• Work item: Scan the records below and copy every line that contains the string "synthetase".

• Material provided:
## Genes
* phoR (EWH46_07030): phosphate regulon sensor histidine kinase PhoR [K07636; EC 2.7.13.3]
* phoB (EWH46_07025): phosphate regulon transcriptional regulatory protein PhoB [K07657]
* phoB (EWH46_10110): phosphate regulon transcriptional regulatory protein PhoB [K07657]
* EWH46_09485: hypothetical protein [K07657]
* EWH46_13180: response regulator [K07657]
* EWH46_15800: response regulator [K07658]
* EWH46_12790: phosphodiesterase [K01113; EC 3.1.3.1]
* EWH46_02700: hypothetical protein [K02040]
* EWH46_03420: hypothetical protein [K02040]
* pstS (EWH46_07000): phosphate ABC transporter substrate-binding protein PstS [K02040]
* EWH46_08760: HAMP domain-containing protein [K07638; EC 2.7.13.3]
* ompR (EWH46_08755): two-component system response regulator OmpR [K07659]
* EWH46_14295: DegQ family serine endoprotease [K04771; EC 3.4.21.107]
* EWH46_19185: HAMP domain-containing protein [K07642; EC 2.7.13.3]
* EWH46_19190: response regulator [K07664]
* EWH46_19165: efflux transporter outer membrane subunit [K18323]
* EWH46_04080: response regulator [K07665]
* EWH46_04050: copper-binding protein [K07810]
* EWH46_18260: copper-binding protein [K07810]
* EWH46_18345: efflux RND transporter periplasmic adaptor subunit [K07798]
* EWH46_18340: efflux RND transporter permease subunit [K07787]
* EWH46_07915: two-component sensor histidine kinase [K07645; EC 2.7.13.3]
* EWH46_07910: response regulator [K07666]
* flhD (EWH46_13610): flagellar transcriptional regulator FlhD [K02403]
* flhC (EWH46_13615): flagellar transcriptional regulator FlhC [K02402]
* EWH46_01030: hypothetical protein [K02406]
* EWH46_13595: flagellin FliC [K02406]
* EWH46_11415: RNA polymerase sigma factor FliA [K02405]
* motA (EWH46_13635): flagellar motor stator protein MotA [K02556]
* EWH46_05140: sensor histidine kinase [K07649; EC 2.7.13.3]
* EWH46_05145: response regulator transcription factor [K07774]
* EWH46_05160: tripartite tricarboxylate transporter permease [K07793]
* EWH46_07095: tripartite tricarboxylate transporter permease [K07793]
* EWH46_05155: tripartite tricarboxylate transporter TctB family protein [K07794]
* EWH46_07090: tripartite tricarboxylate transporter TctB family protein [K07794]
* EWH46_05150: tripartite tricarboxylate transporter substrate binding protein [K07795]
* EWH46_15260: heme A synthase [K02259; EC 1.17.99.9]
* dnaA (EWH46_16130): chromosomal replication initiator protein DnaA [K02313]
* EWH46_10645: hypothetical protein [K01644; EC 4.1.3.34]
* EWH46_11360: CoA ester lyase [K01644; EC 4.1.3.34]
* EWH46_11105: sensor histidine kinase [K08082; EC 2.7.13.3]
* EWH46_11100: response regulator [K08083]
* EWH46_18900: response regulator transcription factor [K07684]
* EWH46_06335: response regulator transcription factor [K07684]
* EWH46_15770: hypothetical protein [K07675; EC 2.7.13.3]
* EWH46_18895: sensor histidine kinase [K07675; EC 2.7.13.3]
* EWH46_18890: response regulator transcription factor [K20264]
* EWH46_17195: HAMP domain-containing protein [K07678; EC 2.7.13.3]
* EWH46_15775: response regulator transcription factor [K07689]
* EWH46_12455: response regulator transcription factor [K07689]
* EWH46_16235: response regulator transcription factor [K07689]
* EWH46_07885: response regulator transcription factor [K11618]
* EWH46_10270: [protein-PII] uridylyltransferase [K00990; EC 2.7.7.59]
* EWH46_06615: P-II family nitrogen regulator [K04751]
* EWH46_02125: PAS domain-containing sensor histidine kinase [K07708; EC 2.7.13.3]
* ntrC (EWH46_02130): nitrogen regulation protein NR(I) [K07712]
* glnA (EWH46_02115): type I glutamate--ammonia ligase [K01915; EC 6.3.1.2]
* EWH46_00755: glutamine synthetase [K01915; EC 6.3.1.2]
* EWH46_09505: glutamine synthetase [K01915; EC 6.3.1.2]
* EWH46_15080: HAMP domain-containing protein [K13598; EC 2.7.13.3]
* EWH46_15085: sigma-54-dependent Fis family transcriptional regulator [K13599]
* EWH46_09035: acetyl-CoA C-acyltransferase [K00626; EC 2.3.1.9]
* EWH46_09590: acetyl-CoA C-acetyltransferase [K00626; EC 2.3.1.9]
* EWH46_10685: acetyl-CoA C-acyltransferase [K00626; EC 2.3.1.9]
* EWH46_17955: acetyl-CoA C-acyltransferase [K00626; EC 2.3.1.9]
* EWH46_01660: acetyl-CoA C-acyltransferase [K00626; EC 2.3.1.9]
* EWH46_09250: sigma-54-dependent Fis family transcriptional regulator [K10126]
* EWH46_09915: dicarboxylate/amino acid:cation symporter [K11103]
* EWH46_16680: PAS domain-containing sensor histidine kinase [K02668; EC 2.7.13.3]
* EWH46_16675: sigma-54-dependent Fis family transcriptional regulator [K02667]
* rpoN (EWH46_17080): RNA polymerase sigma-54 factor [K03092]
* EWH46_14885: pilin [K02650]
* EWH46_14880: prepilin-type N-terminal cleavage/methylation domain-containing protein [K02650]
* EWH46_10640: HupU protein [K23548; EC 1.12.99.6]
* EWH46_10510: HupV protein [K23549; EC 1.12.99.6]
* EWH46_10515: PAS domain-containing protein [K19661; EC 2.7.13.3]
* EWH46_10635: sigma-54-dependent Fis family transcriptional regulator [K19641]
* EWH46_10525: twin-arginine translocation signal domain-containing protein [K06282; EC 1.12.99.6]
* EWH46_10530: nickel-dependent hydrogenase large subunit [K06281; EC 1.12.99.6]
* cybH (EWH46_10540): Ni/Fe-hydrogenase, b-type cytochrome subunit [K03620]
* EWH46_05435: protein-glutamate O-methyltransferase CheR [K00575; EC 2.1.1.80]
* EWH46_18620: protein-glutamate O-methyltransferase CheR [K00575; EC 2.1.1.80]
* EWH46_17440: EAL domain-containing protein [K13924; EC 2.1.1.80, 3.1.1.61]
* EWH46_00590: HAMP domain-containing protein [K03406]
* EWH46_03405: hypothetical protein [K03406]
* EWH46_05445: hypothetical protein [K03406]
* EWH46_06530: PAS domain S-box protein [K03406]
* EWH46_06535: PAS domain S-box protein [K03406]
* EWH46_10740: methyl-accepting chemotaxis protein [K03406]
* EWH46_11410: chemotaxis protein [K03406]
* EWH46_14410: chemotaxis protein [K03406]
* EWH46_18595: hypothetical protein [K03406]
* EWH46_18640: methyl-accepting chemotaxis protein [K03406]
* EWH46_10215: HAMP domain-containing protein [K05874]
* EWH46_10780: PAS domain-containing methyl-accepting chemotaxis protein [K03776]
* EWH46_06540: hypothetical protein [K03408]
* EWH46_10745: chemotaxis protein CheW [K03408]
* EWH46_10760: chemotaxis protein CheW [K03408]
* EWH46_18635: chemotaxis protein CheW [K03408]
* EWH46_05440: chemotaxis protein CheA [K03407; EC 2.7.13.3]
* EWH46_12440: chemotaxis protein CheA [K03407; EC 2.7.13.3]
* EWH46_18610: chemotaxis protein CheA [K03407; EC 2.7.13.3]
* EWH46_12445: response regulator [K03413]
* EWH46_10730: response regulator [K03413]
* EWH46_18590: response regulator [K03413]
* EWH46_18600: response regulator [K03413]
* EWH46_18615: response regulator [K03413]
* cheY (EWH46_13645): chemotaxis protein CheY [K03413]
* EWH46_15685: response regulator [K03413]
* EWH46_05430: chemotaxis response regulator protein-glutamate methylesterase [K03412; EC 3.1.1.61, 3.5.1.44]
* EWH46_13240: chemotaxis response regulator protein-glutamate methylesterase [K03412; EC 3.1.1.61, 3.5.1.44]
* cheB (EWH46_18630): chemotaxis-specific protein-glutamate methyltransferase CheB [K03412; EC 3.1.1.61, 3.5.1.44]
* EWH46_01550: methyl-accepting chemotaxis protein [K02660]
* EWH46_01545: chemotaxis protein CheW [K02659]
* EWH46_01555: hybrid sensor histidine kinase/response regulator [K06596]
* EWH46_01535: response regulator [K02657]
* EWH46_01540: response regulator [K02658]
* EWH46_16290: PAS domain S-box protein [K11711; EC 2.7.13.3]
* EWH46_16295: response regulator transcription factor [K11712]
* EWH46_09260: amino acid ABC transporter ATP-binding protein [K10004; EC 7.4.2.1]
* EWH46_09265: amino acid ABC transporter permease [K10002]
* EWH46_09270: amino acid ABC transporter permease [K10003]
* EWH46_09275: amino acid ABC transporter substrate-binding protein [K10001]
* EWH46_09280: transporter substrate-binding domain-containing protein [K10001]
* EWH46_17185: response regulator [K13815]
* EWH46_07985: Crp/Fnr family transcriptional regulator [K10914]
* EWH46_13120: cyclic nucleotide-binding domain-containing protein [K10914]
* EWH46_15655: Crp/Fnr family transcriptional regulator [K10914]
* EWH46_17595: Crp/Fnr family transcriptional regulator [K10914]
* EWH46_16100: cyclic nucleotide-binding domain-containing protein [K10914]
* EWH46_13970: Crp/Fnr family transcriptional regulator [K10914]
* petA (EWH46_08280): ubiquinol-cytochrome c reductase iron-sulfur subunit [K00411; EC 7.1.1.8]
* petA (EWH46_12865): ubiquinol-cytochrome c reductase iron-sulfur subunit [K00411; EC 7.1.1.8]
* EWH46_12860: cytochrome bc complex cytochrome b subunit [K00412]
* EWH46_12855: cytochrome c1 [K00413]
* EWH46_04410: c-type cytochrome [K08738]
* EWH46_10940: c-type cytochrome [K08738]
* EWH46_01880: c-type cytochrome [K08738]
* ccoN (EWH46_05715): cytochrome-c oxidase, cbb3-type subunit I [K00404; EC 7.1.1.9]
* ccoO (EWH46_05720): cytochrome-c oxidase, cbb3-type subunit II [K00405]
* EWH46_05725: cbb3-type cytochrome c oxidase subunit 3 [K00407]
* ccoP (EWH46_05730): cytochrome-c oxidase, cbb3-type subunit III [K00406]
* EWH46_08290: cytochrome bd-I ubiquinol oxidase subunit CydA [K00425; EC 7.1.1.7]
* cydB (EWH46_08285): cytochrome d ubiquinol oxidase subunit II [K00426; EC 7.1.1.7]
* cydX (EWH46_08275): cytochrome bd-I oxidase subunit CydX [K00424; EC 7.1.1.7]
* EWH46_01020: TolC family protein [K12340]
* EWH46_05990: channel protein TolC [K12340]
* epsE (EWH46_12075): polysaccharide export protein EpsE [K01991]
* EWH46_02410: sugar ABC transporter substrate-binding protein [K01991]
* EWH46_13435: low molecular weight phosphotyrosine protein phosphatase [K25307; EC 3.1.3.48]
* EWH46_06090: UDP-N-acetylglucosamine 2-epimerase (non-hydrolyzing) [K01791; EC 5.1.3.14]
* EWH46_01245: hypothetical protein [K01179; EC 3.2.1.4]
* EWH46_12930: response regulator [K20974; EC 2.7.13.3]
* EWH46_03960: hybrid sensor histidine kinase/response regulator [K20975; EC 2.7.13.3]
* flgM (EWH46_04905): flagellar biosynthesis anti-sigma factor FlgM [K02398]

* * *

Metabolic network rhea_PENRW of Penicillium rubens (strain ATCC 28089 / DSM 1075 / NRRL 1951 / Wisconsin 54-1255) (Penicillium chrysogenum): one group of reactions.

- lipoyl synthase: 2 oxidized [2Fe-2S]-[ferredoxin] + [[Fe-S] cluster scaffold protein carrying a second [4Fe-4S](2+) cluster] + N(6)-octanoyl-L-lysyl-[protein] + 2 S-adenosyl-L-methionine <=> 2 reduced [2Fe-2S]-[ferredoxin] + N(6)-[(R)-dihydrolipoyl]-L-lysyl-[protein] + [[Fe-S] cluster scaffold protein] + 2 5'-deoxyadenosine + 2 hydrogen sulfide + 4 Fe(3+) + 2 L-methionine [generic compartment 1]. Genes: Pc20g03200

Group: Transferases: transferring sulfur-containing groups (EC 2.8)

• Solution for this task:
* EWH46_00755: glutamine synthetase [K01915; EC 6.3.1.2]
* EWH46_09505: glutamine synthetase [K01915; EC 6.3.1.2]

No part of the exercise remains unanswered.